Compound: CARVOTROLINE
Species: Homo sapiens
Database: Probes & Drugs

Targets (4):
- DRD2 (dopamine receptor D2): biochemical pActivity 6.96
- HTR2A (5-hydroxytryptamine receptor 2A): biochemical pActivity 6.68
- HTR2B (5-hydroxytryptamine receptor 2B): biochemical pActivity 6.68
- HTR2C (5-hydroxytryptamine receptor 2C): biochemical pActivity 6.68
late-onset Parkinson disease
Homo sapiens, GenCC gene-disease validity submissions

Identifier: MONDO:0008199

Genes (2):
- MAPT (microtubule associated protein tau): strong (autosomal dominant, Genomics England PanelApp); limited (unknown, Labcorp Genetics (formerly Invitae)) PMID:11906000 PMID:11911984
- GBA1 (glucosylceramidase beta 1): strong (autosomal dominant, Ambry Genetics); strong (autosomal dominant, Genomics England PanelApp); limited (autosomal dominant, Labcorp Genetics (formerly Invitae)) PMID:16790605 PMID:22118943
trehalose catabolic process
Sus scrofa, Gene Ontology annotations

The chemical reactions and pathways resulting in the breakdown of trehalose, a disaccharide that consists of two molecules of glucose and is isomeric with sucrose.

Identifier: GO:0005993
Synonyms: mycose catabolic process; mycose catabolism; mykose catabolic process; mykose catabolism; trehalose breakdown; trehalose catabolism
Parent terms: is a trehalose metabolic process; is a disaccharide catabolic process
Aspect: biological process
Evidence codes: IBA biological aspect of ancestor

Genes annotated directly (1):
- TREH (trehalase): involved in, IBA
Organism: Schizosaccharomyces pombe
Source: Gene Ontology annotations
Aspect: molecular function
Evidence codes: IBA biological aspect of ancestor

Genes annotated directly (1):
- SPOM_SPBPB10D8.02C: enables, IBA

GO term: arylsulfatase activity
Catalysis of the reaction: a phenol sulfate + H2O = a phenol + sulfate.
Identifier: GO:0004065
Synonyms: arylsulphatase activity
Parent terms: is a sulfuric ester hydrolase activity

---

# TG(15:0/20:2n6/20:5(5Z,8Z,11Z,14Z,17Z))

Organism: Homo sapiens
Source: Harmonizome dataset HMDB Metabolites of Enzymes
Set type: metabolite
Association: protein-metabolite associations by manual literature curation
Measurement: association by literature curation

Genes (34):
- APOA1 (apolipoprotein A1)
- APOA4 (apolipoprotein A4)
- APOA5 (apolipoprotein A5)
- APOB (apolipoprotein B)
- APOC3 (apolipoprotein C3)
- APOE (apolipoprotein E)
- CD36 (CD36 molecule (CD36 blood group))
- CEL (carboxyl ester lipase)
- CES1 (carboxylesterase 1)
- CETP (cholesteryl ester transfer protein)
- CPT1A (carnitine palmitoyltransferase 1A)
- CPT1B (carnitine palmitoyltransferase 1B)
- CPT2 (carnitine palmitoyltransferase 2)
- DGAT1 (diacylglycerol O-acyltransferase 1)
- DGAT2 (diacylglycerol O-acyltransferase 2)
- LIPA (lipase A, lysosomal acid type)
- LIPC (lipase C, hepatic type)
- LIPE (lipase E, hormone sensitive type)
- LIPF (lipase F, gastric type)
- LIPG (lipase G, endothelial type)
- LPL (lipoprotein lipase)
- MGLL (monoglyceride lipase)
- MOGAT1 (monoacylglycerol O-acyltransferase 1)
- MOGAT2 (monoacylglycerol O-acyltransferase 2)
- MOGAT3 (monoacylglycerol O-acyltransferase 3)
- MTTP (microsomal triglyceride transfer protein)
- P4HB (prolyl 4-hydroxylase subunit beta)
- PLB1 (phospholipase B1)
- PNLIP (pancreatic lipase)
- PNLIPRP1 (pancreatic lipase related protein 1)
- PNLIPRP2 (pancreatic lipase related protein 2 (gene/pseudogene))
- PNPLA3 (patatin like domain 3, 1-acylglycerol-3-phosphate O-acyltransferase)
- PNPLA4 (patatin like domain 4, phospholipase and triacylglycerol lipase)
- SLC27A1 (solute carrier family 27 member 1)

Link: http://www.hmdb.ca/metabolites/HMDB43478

= Problem =
Select all lines in the listing that include the word "type".

= Task solution =
Set type: metabolite
- LIPA (lipase A, lysosomal acid type)
- LIPC (lipase C, hepatic type)
- LIPE (lipase E, hormone sensitive type)
- LIPF (lipase F, gastric type)
- LIPG (lipase G, endothelial type)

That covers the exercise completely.